Shares in AbbVie were climbing today after the company revealed that it has settled litigation with generic drugmakers and should prevent generic competition for its big-selling Rinvoq brand in the US.
In a Securities & Exchange Commission (SEC) filing (PDF), AbbVie said it had reached an agreement with “all generic manufacturers” challenging the patents on Rinvoq (upadacitinib), which keep generics of the drug off the market until April 2037. Shares in the company were trading up more than 4% at the time of writing.
The identity of the generic drugmakers was not revealed in the document, but AbbVie has been in patent litigation with several manufacturers, including Aurobindo, Hetero Labs, Intas Pharmaceuticals, Sandoz, and Sun Pharma.

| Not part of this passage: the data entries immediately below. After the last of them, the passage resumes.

Organism: Ziziphus jujuba
Source: PlantRegMap
Method: promoter scan with the factor's binding motif, no further support

Genes with the motif in their promoter (216):
LOC107403326, LOC107403528, LOC107403549, LOC107403554, LOC107403689, LOC107403774, LOC107403980, LOC107404082, LOC107404620, LOC107405003, LOC107405037, LOC107405245, LOC107405736, LOC107405846, LOC107405964, LOC107406023, LOC107406335, LOC107406642, LOC107406699, LOC107407160, LOC107407213, LOC107407352, LOC107407356, LOC107407500, LOC107407501,
LOC107407527, LOC107407747, LOC107407763, LOC107407766, LOC107407770, LOC107407781, LOC107407844, LOC107407912, LOC107407926, LOC107407952, LOC107407956, LOC107408052, LOC107408209, LOC107408228, LOC107408296, LOC107408363, LOC107408374, LOC107408417, LOC107408533, LOC107408601, LOC107408650, LOC107408680, LOC107408684, LOC107408722, LOC107408835,
LOC107409150, LOC107409158, LOC107409160, LOC107409176, LOC107409193, LOC107409219, LOC107409227, LOC107409397, LOC107409509, LOC107409515, LOC107409698, LOC107409780, LOC107409812, LOC107409979, LOC107410480, LOC107410516, LOC107410639, LOC107411006, LOC107411020, LOC107411134, LOC107411199, LOC107411253, LOC107411371, LOC107411906, LOC107412015,
LOC107412065, LOC107412112, LOC107412424, LOC107412660, LOC107412719, LOC107412877, LOC107413010, LOC107413153, LOC107413246, LOC107413770, LOC107413880, LOC107413902, LOC107413906, LOC107414023, LOC107414719, LOC107414847, LOC107414912, LOC107414956, LOC107415259, LOC107415289, LOC107415462, LOC107415473, LOC107415599, LOC107416336, LOC107416358,
LOC107416372, LOC107416548, LOC107416607, LOC107416747, LOC107416880, LOC107417070, LOC107417097, LOC107417280, LOC107417430, LOC107417748, LOC107418448, LOC107419051, LOC107419288, LOC107419316, LOC107419358, LOC107419713, LOC107419786, LOC107420111, LOC107420134, LOC107420313, LOC107420359, LOC107420782, LOC107420829, LOC107421115, LOC107421129,
LOC107421266, LOC107421273, LOC107421485, LOC107421497, LOC107421633, LOC107421683, LOC107421851, LOC107421962, LOC107422079, LOC107422178, LOC107422247, LOC107422305, LOC107422348, LOC107422484, LOC107422485, LOC107422849, LOC107423071, LOC107423192, LOC107423501, LOC107423823, LOC107424185, LOC107424486, LOC107424734, LOC107424973, LOC107425103,
LOC107425501, LOC107425630, LOC107426028, LOC107426544, LOC107427745, LOC107427824, LOC107427971, LOC107428052, LOC107428353, LOC107428509, LOC107428564, LOC107428813, LOC107428902, LOC107428913, LOC107428925, LOC107428936, LOC107429341, LOC107429360, LOC107429398, LOC107429776, LOC107429799, LOC107429840, LOC107430147, LOC107430183, LOC107430197,
LOC107430307, LOC107430805, LOC107430963, LOC107430988, LOC107431044, LOC107431059, LOC107431371, LOC107431674, LOC107431760, LOC107431879, LOC107432024, LOC107432144, LOC107432251, LOC107432879, LOC107433495, LOC107433569, LOC107433606, LOC107433617, LOC107433950, LOC107434167, LOC107434351, LOC107434391, LOC107434602, LOC107434722, LOC107434844,
LOC107434932, LOC107434997, LOC107435001, LOC107435007, LOC107435090, LOC107435123, LOC107435252, LOC107435279, LOC107435324, LOC107435354, LOC107435475, LOC107435538, LOC107435741, LOC107435972, TRNAR-UCU, TRNAT-AGU

Regulon: LOC107424698 targets
Product: transcription factor HHO5-like
* PKN2 (105823880): serine/threonine-protein kinase N2 isoform X1 [K23691; EC 2.7.11.13]
* ERBB4 (105823921): receptor tyrosine-protein kinase erbB-4 [K05085; EC 2.7.10.1]
* CREB1 (105823945): cyclic AMP-responsive element-binding protein 1 [K05870]
* COL1A1 (105824021): collagen alpha-1(I) chain [K06236]
* CSF3 (105824115): granulocyte colony-stimulating factor [K05423]
* MTCP1 (105824213): protein p13 MTCP-1 [K16837]
* CHUK (105824261): inhibitor of nuclear factor kappa-B kinase subunit alpha [K04467; EC 2.7.11.10]
* FGF8 (105824289): fibroblast growth factor 8 isoform X1 [K04358]
* ERBB2 (105824348): receptor tyrosine-protein kinase erbB-2 [K05083; EC 2.7.10.1]
* IKBKG (105824538): NF-kappa-B essential modulator isoform X1 [K07210]
* ITGA3 (105824609): integrin alpha-3 isoform X1 [K06482]
* RHEB (105824616): GTP-binding protein Rheb [K07208]
* NOS3 (105824632): nitric oxide synthase, endothelial [K13242; EC 1.14.13.39]
* ITGB4 (105824713): integrin beta-4 [K06525]
* GRB2 (105824793): growth factor receptor-bound protein 2 [K04364]
* MTOR (105824883): serine/threonine-protein kinase mTOR [K07203; EC 2.7.11.1]
* CHAD (105824947): chondroadherin [K06248]
* EPHA2 (105824991): ephrin type-A receptor 2 [K05103; EC 2.7.10.1]
* PIK3CD (105824997): phosphatidylinositol 4,5-bisphosphate 3-kinase catalytic subunit delta isoform [K00922; EC 2.7.1.153]
* CASP9 (105825008): caspase-9 [K04399; EC 3.4.22.62]
* LAMA3 (105825024): laminin subunit alpha-3 isoform X1 [K06240]
* FGF20 (105825247): fibroblast growth factor 20 [K04358]
* FGF17 (105825272): fibroblast growth factor 17 isoform X1 [K04358]
* 105825276: serine/threonine-protein phosphatase 2A 55 kDa regulatory subunit B alpha isoform [K04354]
* NGFR (105825293): tumor necrosis factor receptor superfamily member 16 [K02583]
* IL7 (105825332): interleukin-7 isoform X1 [K05431]
* 105825431: serine/threonine-protein kinase Sgk3 [K13304; EC 2.7.11.1]
* 105825462: collagen alpha-4(VI) chain-like [K06238]
* COL6A5 (105825470): collagen alpha-5(VI) chain [K06238]
* COL6A6 (105825476): collagen alpha-6(VI) chain [K06238]
* DDIT4 (105825484): DNA damage-inducible transcript 4 protein [K08270]
* CSF1 (105825541): macrophage colony-stimulating factor 1 isoform X1 [K05453]
* PPP2R3A (105825709): serine/threonine-protein phosphatase 2A regulatory subunit B'' subunit alpha isoform X1 [K11583]
* ITGAV (105825770): integrin alpha-V isoform X1 [K06487]
* SOS2 (105825853): son of sevenless homolog 2 [K03099]
* GNG2 (105825893): guanine nucleotide-binding protein G(I)/G(S)/G(O) subunit gamma-2 [K07826]
* 105825941: immunoglobulin heavy chain [K06856]
* LPAR4 (105826176): lysophosphatidic acid receptor 4 [K04275]
* FGF16 (105826180): fibroblast growth factor 16 [K04358]
* FGFR3 (105826215): fibroblast growth factor receptor 3 isoform X1 [K05094; EC 2.7.10.1]
* RPTOR (105826235): regulatory-associated protein of mTOR [K07204]
* TLR4 (105826455): toll-like receptor 4 [K10160]
* F2R (105826501): proteinase-activated receptor 1 [K03914]
* THBS4 (105826536): thrombospondin-4 isoform X1 [K04659]
* PIK3CB (105826540): phosphatidylinositol 4,5-bisphosphate 3-kinase catalytic subunit beta isoform [K00922; EC 2.7.1.153]
* PIK3R1 (105826612): phosphatidylinositol 3-kinase regulatory subunit alpha isoform X1 [K02649]
* RXRA (105826705): retinoic acid receptor RXR-alpha [K08524]
* GHR (105826710): growth hormone receptor [K05080]
* FGF10 (105826735): fibroblast growth factor 10 [K04358]
* FGF3 (105826776): fibroblast growth factor 3 [K04358]
* THBS2 (105826784): thrombospondin-2 [K04659]
* ITGA11 (105826800): integrin alpha-11 [K06587]
* IL2RA (105826916): interleukin-2 receptor subunit alpha [K05068]
* 105827001: interferon alpha [K05414]
* IFNB1 (105827006): interferon beta [K05415]
* 105827009: small subunit ribosomal protein S6e [K02991]
* RPS6 (105827021): 40S ribosomal protein S6 [K02991]
* PPP2R2C (105827094): protein phosphatase 2, regulatory subunit B, gamma isoform X1 [K04354]
One carbon pool by folate - Octadecabacter sp. SW4
KEGG pathway oct00670
Organism: Octadecabacter sp. SW4 (Prokaryotes > Bacteria > Alphaproteobacteria > Octadecabacter)
Class: Metabolism > Metabolism of cofactors and vitamins

## C1-unit interconversion, prokaryotes (module M00140, complete in this genome)
(1) Tetrahydrofolate <=> 5,10-Methylenetetrahydrofolate. 5,10-Methylenetetrahydrofolate + Glycine + H2O <=> Tetrahydrofolate + L-Serine (R00945, EC 2.1.2.1). Catalysed by glycine hydroxymethyltransferase: FTO60_11895, FTO60_03775.
(2) 5,10-Methylenetetrahydrofolate <=> 5,10-Methenyltetrahydrofolate. 5,10-Methylenetetrahydrofolate + NADP+ <=> 5,10-Methenyltetrahydrofolate + NADPH (R01220, EC 1.5.1.5). Catalysed by methylenetetrahydrofolate dehydrogenase (NADP+) / methenyltetrahydrofolate cyclohydrolase: folD (FTO60_12115).
(3) 5,10-Methenyltetrahydrofolate <=> 10-Formyltetrahydrofolate. 5,10-Methenyltetrahydrofolate + H2O <=> 10-Formyltetrahydrofolate + H+ (R01655, EC 3.5.4.9). Catalysed by methylenetetrahydrofolate dehydrogenase (NADP+) / methenyltetrahydrofolate cyclohydrolase: folD.
(4) 10-Formyltetrahydrofolate <=> Tetrahydrofolate. Tetrahydrofolate + Formate + ATP <=> ADP + Orthophosphate + 10-Formyltetrahydrofolate (R00943, EC 6.3.4.3). Catalysed by formate--tetrahydrofolate ligase: FTO60_12120.

## Further reactions
  5-Methyltetrahydrofolate <=> Tetrahydrofolate. 5-Methyltetrahydrofolate + L-Homocysteine <=> Tetrahydrofolate + L-Methionine (R00946, EC 2.1.1.13). Catalysed by 5-methyltetrahydrofolate--homocysteine methyltransferase: bmt (FTO60_06750), FTO60_07295.
  Tetrahydrofolate <=> 5,10-Methylenetetrahydrofolate. [Protein]-S8-aminomethyldihydrolipoyllysine + Tetrahydrofolate <=> Dihydrolipoylprotein + 5,10-Methylenetetrahydrofolate + Ammonia (R04125, EC 2.1.2.10). Catalysed by glycine cleavage system T protein (aminomethyltransferase): gcvT (FTO60_04310).
  5,10-Methylenetetrahydrofolate <=> Dihydrofolate. dUMP + 5,10-Methylenetetrahydrofolate <=> Dihydrofolate + dTMP (R02101, EC 2.1.1.45). Catalysed by thymidylate synthase: FTO60_04740.
  Dihydrofolate <=> Tetrahydrofolate. Tetrahydrofolate + NAD+ <=> Dihydrofolate + NADH + H+ (R00936, EC 1.5.1.3). Catalysed by dihydrofolate reductase: FTO60_04745.
  Dihydrofolate <=> Tetrahydrofolate. Tetrahydrofolate + NADP+ <=> Dihydrofolate + NADPH + H+ (R00939, EC 1.5.1.3). Catalysed by dihydrofolate reductase: FTO60_04745.
  5,10-Methylenetetrahydrofolate => 5-Methyltetrahydrofolate. 5-Methyltetrahydrofolate + NAD+ <=> 5,10-Methylenetetrahydrofolate + NADH + H+ (R07168, EC 1.5.1.54). Catalysed by methylenetetrahydrofolate reductase (NADH): metF (FTO60_11555), FTO60_07285.
  5,10-Methenyltetrahydrofolate => Folinic acid. Folinic acid <=> 5,10-Methenyltetrahydrofolate + H2O (R02300, EC 2.1.2.10). Catalysed by glycine cleavage system T protein (aminomethyltransferase): gcvT.
  Folinic acid => 5,10-Methenyltetrahydrofolate. ATP + Folinic acid + H+ <=> ADP + Orthophosphate + 5,10-Methenyltetrahydrofolate (R02301, EC 6.3.3.2). Catalysed by 5-formyltetrahydrofolate cyclo-ligase: FTO60_11190.
  5,10-Methenyltetrahydrofolate => Tetrahydrofolate. 5'-Phosphoribosylglycinamide + 5,10-Methenyltetrahydrofolate + H2O <=> 5'-Phosphoribosyl-N-formylglycinamide + Tetrahydrofolate (R04326, EC 2.1.2.2). Catalysed by phosphoribosylglycinamide formyltransferase 1: FTO60_06715.
  10-Formyltetrahydrofolate => Tetrahydrofolate. L-Methionyl-tRNA + 10-Formyltetrahydrofolate <=> Tetrahydrofolate + N-Formylmethionyl-tRNA (R03940, EC 2.1.2.9). Catalysed by methionyl-tRNA formyltransferase: FTO60_01120.
  10-Formyltetrahydrofolate <=> Tetrahydrofolate. 10-Formyltetrahydrofolate + 5'-Phosphoribosylglycinamide <=> Tetrahydrofolate + 5'-Phosphoribosyl-N-formylglycinamide (R04325, EC 2.1.2.2). Catalysed by phosphoribosylglycinamide formyltransferase 1: FTO60_06715.
  10-Formyltetrahydrofolate <=> Tetrahydrofolate. 10-Formyltetrahydrofolate + 1-(5'-Phosphoribosyl)-5-amino-4-imidazolecarboxamide <=> Tetrahydrofolate + 1-(5'-Phosphoribosyl)-5-formamido-4-imidazolecarboxamide (R04560, EC 2.1.2.3). Catalysed by phosphoribosylaminoimidazolecarboxamide formyltransferase / IMP cyclohydrolase: purH (FTO60_14935).
  Folate => Tetrahydrofolate. Tetrahydrofolate + 2 NAD+ <=> Folate + 2 NADH + 2 H+ (R00937, EC 1.5.1.3). Catalysed by dihydrofolate reductase: FTO60_04745.
  Folate => Tetrahydrofolate. Tetrahydrofolate + 2 NADP+ <=> Folate + 2 NADPH + 2 H+ (R00940, EC 1.5.1.3). Catalysed by dihydrofolate reductase: FTO60_04745.
  Folate <=> Dihydrofolate. Dihydrofolate + NAD+ <=> Folate + NADH + H+ (R02235, EC 1.5.1.3). Catalysed by dihydrofolate reductase: FTO60_04745.
  Folate <=> Dihydrofolate. Dihydrofolate + NADP+ <=> Folate + NADPH + H+ (R02236, EC 1.5.1.3). Catalysed by dihydrofolate reductase: FTO60_04745.

## Compounds on the map
Tetrahydrofolate; 5,10-Methylenetetrahydrofolate; 10-Formyltetrahydrofolate; Dihydrofolate; 5-Methyltetrahydrofolate; 5,10-Methenyltetrahydrofolate; Folate; 5-Formiminotetrahydrofolate; Folinic acid

## Modules complete in this genome
  C1-unit interconversion, prokaryotes (M00140)
  Betaine biosynthesis, choline => betaine (M00555)
  Glycine cleavage system (M00621)

## Related pathways
  Folate biosynthesis
Cell wall organisation > cell wall proteins > expansin activities > alpha-like-class expansin
Elaeis guineensis, MapMan bin assignment (PLAZA 5.0)

Identifier: 21.4.2.2
Parent terms: is a Cell wall organisation > cell wall proteins > expansin activities

Genes assigned to this bin (2):
- p5.00_sc00191_p0016
- p5.00_sc00183_p0010
Carbohydrate-active enzymes of one genome, by CAZy family (locus or protein name [GenBank protein]).
Glycoside Hydrolases (GH) in 36 proteins; GlycosylTransferases (GT) in 126 proteins; Polysaccharide Lyases (PL) in 1 proteins; Carbohydrate Esterases (CE) in 5 proteins; Carbohydrate-Binding Modules (CBM) in 12 proteins

GH3 (1): Sta7437_0920 [AFZ34503.1]
GH9+CBM3 (1): Sta7437_3712 [AFZ37208.1]
GH10 (1): Sta7437_1894 [AFZ35450.1]
GH13 (4): Sta7437_1168 [AFZ34739.1]; Sta7437_1729 [AFZ35288.1]; Sta7437_2017 [AFZ35569.1]; Sta7437_4301 [AFZ37771.1]
GH13+CBM20 (1): Sta7437_2573 [AFZ36104.1]
GH23 (2): Sta7437_0728 [AFZ34322.1]; Sta7437_2245 [AFZ35791.1]
GH24 (2): Sta7437_2482 [AFZ36015.1]; Sta7437_1074 [AFZ34651.1]
GH37 (1): Sta7437_3004 [AFZ36522.1]
GH38 (1): Sta7437_4317 [AFZ37786.1]
GH57 (3): Sta7437_3277 [AFZ36784.1]; Sta7437_2146 [AFZ35695.1]; Sta7437_2868 [AFZ36388.1]
GH77 (1): Sta7437_2263 [AFZ35807.1]
GH100 (2): Sta7437_0673 [AFZ34268.1]; Sta7437_4400 [AFZ37869.1]
GH102 (1): Sta7437_3420 [AFZ36923.1]
GH104 (1): Sta7437_3093 [AFZ36605.1]
GH116 (1): Sta7437_4348 [AFZ37817.1]
GH123 (1): Sta7437_4164 [AFZ37641.1]
GH176 (1): Sta7437_1356 [AFZ34923.1]
GHnc (5): Sta7437_0888 [AFZ34473.1]; Sta7437_1053 [AFZ34633.1]; Sta7437_1666 [AFZ35228.1]; Sta7437_4855 [AFZ38287.1]; Sta7437_2004 [AFZ35556.1]
GT1 (1): Sta7437_0890 [AFZ34475.1]
GT2 (35): Sta7437_3608 [AFZ37106.1]; Sta7437_0235 [AFZ33852.1]; Sta7437_0435 [AFZ34044.1]; Sta7437_0821 [AFZ34409.1]; Sta7437_0855 [AFZ34442.1]; Sta7437_1086 [AFZ34662.1]; Sta7437_1146 [AFZ34717.1]; Sta7437_1147 [AFZ34718.1]; Sta7437_1254 [AFZ34824.1]; Sta7437_1423 [AFZ34990.1]; Sta7437_1555 [AFZ35122.1]; Sta7437_1865 [AFZ35421.1]; Sta7437_1913 [AFZ35469.1]; Sta7437_2011 [AFZ35563.1]; Sta7437_2112 [AFZ35662.1]; Sta7437_2170 [AFZ35719.1]; Sta7437_2238 [AFZ35786.1]; Sta7437_2295 [AFZ35837.1]; Sta7437_2298 [AFZ35840.1]; Sta7437_2504 [AFZ36037.1]; Sta7437_2606 [AFZ36137.1]; Sta7437_2610 [AFZ36141.1]; Sta7437_2630 [AFZ36160.1]; Sta7437_2807 [AFZ36330.1]; Sta7437_2808 [AFZ36331.1]; Sta7437_3647 [AFZ37145.1]; Sta7437_4119 [AFZ37596.1]; Sta7437_4294 [AFZ37764.1]; Sta7437_0544 [AFZ34147.1]; Sta7437_1422 [AFZ34989.1]; Sta7437_1853 [AFZ35409.1]; Sta7437_2347 [AFZ35888.1]; Sta7437_2614 [AFZ36145.1]; Sta7437_3169 [AFZ36677.1]; Sta7437_3717 [AFZ37213.1]
GT2+GT2 (1): Sta7437_2631 [AFZ36161.1]
GT2+GTnc (1): Sta7437_2739 [AFZ36264.1]
GT4 (54): Sta7437_4405 [AFZ37874.1]; Sta7437_0897 [AFZ34482.1]; Sta7437_0275 [AFZ33890.1]; Sta7437_0774 [AFZ34365.1]; Sta7437_0776 [AFZ34367.1]; Sta7437_0781 [AFZ34372.1]; Sta7437_0791 [AFZ34382.1]; Sta7437_0828 [AFZ34416.1]; Sta7437_0877 [AFZ34463.1]; Sta7437_0891 [AFZ34476.1]; Sta7437_0892 [AFZ34477.1]; Sta7437_0989 [AFZ34569.1]; Sta7437_1070 [AFZ34648.1]; Sta7437_1256 [AFZ34826.1]; Sta7437_1357 [AFZ34924.1]; Sta7437_1426 [AFZ34993.1]; Sta7437_1459 [AFZ35026.1]; Sta7437_1484 [AFZ35051.1]; Sta7437_1554 [AFZ35121.1]; Sta7437_1557 [AFZ35124.1]; Sta7437_1715 [AFZ35277.1]; Sta7437_1850 [AFZ35406.1]; Sta7437_1852 [AFZ35408.1]; Sta7437_1856 [AFZ35412.1]; Sta7437_1900 [AFZ35456.1]; Sta7437_2147 [AFZ35696.1]; Sta7437_2225 [AFZ35773.1]; Sta7437_2230 [AFZ35778.1]; Sta7437_2234 [AFZ35782.1]; Sta7437_2236 [AFZ35784.1]; Sta7437_2237 [AFZ35785.1]; Sta7437_2451 [AFZ35985.1]; Sta7437_2544 [AFZ36077.1]; Sta7437_2596 [AFZ36127.1]; Sta7437_2607 [AFZ36138.1]; Sta7437_2609 [AFZ36140.1]; Sta7437_2732 [AFZ36257.1]; Sta7437_3073 [AFZ36585.1]; Sta7437_3168 [AFZ36676.1]; Sta7437_3171 [AFZ36679.1]; Sta7437_3384 [AFZ36890.1]; Sta7437_3519 [AFZ37017.1]; Sta7437_3646 [AFZ37144.1]; Sta7437_4133 [AFZ37610.1]; Sta7437_4161 [AFZ37638.1]; Sta7437_4162 [AFZ37639.1]; Sta7437_4165 [AFZ37642.1]; Sta7437_4166 [AFZ37643.1]; Sta7437_4172 [AFZ37649.1]; Sta7437_4279 [AFZ37750.1]; Sta7437_0788 (short fragment) [AFZ34379.1]; Sta7437_3118 [AFZ36629.1]; Sta7437_3120 [AFZ36631.1]; Sta7437_3607 [AFZ37105.1]
GT5 (2): Sta7437_1914 [AFZ35470.1]; Sta7437_3526 [AFZ37024.1]
GT8 (1): Sta7437_2738 [AFZ36263.1]
GT9 (1): Sta7437_2031 [AFZ35583.1]
GT19 (1): Sta7437_3737 [AFZ37233.1]
GT20 (1): Sta7437_1994 [AFZ35546.1]
GT26 (4): Sta7437_1314 [AFZ34881.1]; Sta7437_1464 [AFZ35031.1]; Sta7437_3982 [AFZ37464.1]; Sta7437_4239 [AFZ37712.1]
GT28 (1): Sta7437_2769 [AFZ36293.1]
GT35 (3): Sta7437_0626 [AFZ34223.1]; Sta7437_3364 [AFZ36870.1]; Sta7437_4778 [AFZ38216.1]
GT51 (3): Sta7437_1722 [AFZ35284.1]; Sta7437_3356 [AFZ36862.1]; Sta7437_3709 [AFZ37205.1]
GT81 (2): Sta7437_0037 [AFZ33662.1]; Sta7437_4265 [AFZ37737.1]
GT83 (4): Sta7437_0359 [AFZ33970.1]; Sta7437_4380 [AFZ37849.1]; Sta7437_1565 [AFZ35132.1]; Sta7437_3520 [AFZ37018.1]
GT119 (2): Sta7437_1123 [AFZ34697.1]; Sta7437_1292 [AFZ34862.1]
GT121 (2): Sta7437_1851 [AFZ35407.1]; Sta7437_3728 [AFZ37224.1]
GTnc (4): Sta7437_1462 [AFZ35029.1]; Sta7437_1463 [AFZ35030.1]; Sta7437_2231 [AFZ35779.1]; Sta7437_2857 [AFZ36377.1]
GTnc+GT2 (1): Sta7437_3658 [AFZ37156.1]
CE2 (1): Sta7437_1711 [AFZ35273.1]
CE4 (1): Sta7437_0496 [AFZ34103.1]
CE9 (1): Sta7437_1811 [AFZ35369.1]
CE11 (1): Sta7437_3740 [AFZ37236.1]
CE14 (1): Sta7437_1849 [AFZ35405.1]
CBM2+CBM2 (1): Sta7437_2132 [AFZ35682.1]
CBM2+GH9 (1): Sta7437_0487 [AFZ34094.1]
CBM6+CBM6 (1): Sta7437_4231 [AFZ37704.1]
CBM6+CBM6+GH5 (1): Sta7437_1405 [AFZ34972.1]
CBM6+CBM6+PLnc (1): Sta7437_0546 [AFZ34149.1]
CBM48+GH13 (4): Sta7437_0885 [AFZ34470.1]; Sta7437_1167 [AFZ34738.1]; Sta7437_1867 [AFZ35423.1]; Sta7437_1800 [AFZ35358.1]
CBM50 (1): Sta7437_3937 [AFZ37419.1]

Name of this entry: Stanieria cyanosphaera PCC 7437.
EMBL GEMs Bacillus weihaiensis Alg07: Valine, leucine and isoleucine degradation
Organism: Bacillus weihaiensis Alg07
7 reactions and 9 genes.
The model file names no subsystems; reactions are grouped by the subsystem or pathway that their identifiers have in BiGG, VMH, KEGG or MetaCyc.

- H2O + 2-Methylprop-2-enoyl-CoA -> (S)-3-Hydroxyisobutyryl-CoA in the cytosol. 3-hydroxyacyl-CoA dehydratase (3-hydroxyisobutyryl-CoA) (mitochondria) (EC 4.2.1.17), no gene assigned.
- H2O + Trans-2-Methylbut-2-enoyl-CoA <-> (S)-3-Hydroxy-2-methylbutyryl-CoA in the cytosol. 2 Methylprop 2 enoyl CoA  2 Methylbut 2 enoyl CoA (EC 4.2.1.17), encoded by WP_072578938.1 or WP_072579641.1.
- NAD+ + (S)-3-Hydroxy-2-methylbutyryl-CoA <-> H+ + NADH + 2-Methyl-3-acetoacetyl-CoA in the cytosol. 3 hydroxyacyl CoA dehydrogenase  2 Methylacetoacetyl CoA (EC 1.1.1.35), encoded by WP_072578559.1.
- CoA + 2-Methyl-3-acetoacetyl-CoA -> Acetyl-CoA + Propanoyl-CoA in the cytosol. 2-Methylacetyl-CoA thiolase (EC 2.3.1.9), encoded by WP_072578560.1 or WP_072580780.1.
- 4-Methyl-2-oxopentanoate + CoA + NAD+ -> CO2 + NADH + Isovaleryl-CoA in the cytosol. 2-oxoisovalerate dehydrogenase (acylating; 4-methyl-2-oxopentaoate) (EC 1.2.1.25), encoded by WP_072579259.1 and WP_072579260.1 and WP_072579261.1 and WP_072579262.1.
- 3-Methyl-2-oxobutanoate + CoA + NAD+ -> CO2 + NADH + Isobutyryl-CoA in the cytosol. 2-oxoisovalerate dehydrogenase (acylating; 3-methyl-2-oxobutanoate) (EC 1.2.1.25), encoded by WP_072579259.1 and WP_072579260.1 and WP_072579261.1 and WP_072579262.1.
- (S)-3-Methyl-2-oxopentanoate + CoA + NAD+ -> CO2 + NADH + 2-Methylbutanoyl-CoA in the cytosol. 2-oxoisovalerate dehydrogenase (acylating; 3-methyl-2-oxopentanoate) (EC 1.2.1.25), encoded by WP_072579259.1 and WP_072579260.1 and WP_072579261.1 and WP_072579262.1.

Genes: WP_072578938.1, WP_072579641.1, WP_072578559.1, WP_072578560.1, WP_072580780.1, WP_072579259.1, WP_072579260.1, WP_072579261.1, WP_072579262.1
# RNA polymerase - Candidatus Syntrophocurvum alkaliphilum
KEGG pathway salq03020
Organism: Candidatus Syntrophocurvum alkaliphilum (Prokaryotes > Bacteria > Clostridia > Syntrophocurvum)
Class: Genetic Information Processing > Transcription

[Genes]
SYNTR_2176: DNA-directed RNA polymerase beta subunit [K03043; EC 2.7.7.6]
SYNTR_2177: DNA-directed RNA polymerase beta' subunit [K03046; EC 2.7.7.6]
SYNTR_2212: DNA-directed RNA polymerase alpha subunit [K03040; EC 2.7.7.6]
SYNTR_1029: DNA-directed RNA polymerase omega subunit [K03060; EC 2.7.7.6]
Organism: Rubellimicrobium thermophilum DSM 16684. Proteins placed by automatic annotation (unreviewed entries).

Sub-pathway: 2-dehydro-3-deoxy-D-gluconate from pectin
Step 4 of 5: 5-dehydro-4-deoxy-D-glucuronate isomerase (EC 5.3.1.17). Genes: kduI (ruthe_01737, S9R0R9)
  5-dehydro-4-deoxy-D-glucuronate = 3-deoxy-D-glycero-2,5-hexodiulosonate [RHEA:23896]

Pathway: pectin degradation (glycan metabolism) in Rubellimicrobium thermophilum DSM 16684.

Oral JAK inhibitor Rinvoq was first approved in the US in 2019 as a treatment for rheumatoid arthritis, and has since had its indications expanded to include psoriatic arthritis, atopic dermatitis, ulcerative colitis, Crohn’s disease, ankylosing spondylitis, axial spondyloarthritis, polyarticular juvenile idiopathic arthritis, and giant cell arteritis.
It has grown substantially to become AbbVie’s second-largest product, with sales rising more than 48% in the first half of the year to reach nearly $3.75 billion, with the US market contributing the lion’s share (around $2.7 billion) of that total.
Alongside top-selling drug Skyrizi (risankizumab), Rinvoq has become a critical brand for AbbVie in helping it to recover from the loss of patent protection for Humira (adalimumab), a TNF inhibitor that at its peak in 2022 made more than $21 billion in annual sales – more than a third of group revenues – before biosimilars entered the US market the following year.
Humira is still a blockbuster – contributing just over $1.5 billion in the first six months of 2025 – but its decline has been swift. Earlier this year. AbbVie said it was raising its combined sales expectations for Rinvoq and Skyrizi in 2027 to $31 billion, with Rinvoq expected to contribute $11 billion to that total.
AbbVie is now gunning for its tenth and eleventh indications for Rinvoq, in alopecia areata and vitiligo, with the comfort of knowing that its market exclusivity for the drug in the US should now extend beyond 2033, which had been viewed as potentially the year generics would launch.
The 2037 date highlighted by AbbVie does depend, however, on Rinvoq being granted additional protection in exchange for completing trials of the drug in children.